この「魅力的品質」は支援者の主体性(強い当事者意識)から生まれる。と同時に利用者にとっての魅力の源泉は「自分のためだけの支援」を感じるところにある。利用者一人ひとりにとっての就職の支援、就職後の勤続のための支援は異なる。利用者を取り巻く環境、とりわけ人間関係(利用者の人的サポート体制)が固有だからである。
今回の調査結果(後述)からも、会社での仕事上の悩み、困ったとき、辞めたくなったときに相談できる人がいることは勤続する上で重要な要素であることが明らかになった。障害を持つ労働者一人ひとりの人間関係(パーソナルネットワーク)を明確にしていざというときに適時に活用(応援依頼)できる体制を作り上げることが重要である。この支援体制は、支援する側が意識して自発的に作り上げなければならない。

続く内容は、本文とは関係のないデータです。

Paper: PMC9886283 (part 190 of 238)
Gene lists read by software from the paper's tables and supplementary files (Rummagene). Names were converted to human gene symbols, whatever the organism studied; row order is not kept.

Column: Table1.XLSX-target_module_dn_symbol-Unnamed_147
Caption: Click here for additional data file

このような支援体制の構築は、障害者を雇用する企業内の障害を持つ社員をサポートする社員(社内支援者)にも要請される。同僚である障害を持つ社員をどのようにサポートするかは、周囲の社員の主体性によるところが大きい、という企業の方の声も聞かれた。パーソナルネットワーク整備の必要性に関する企業側の要望は、たとえば障害を持つ社員が以前離職したことがあるならば、その情報(特に離職時にどのような支援体制があったのか、または支援体制の不備があったのか)を企業側に十分伝わり、かつ企業側が理解していることが大切であり、このことを教訓として、連絡不足による再離職という事態が生じないようにしたい、というものである。
ここで上に示した「障害を持つ労働者一人ひとりの人間関係を明確にしていざというときに適時に活用(応援依頼)できる体制」づくりのために「パーソナルネットワーク票」(次頁)の活用を提案する。特に勤続を支援する体制を整えていくためにパーソナルネットワークを可視化することを企図している。仕事以外の側面にも着目していくことの重要性は、今回の調査結果からも明らかである。
パーソナルネットワーク票、個別支援計画書やセカンドオピニオン依頼シート等は『ライフサポートシート』として『ライフサポートファイル』に保管し、インテークを簡便に行えるようにして支援の継続性を保証する体制を整備していくべきである。
将来的にはICチップ入りカードの導入活用などを視野に入れ、ソフト面のみならずハード面からもストレスなく活用することを保証していく体制を整備することが望ましい。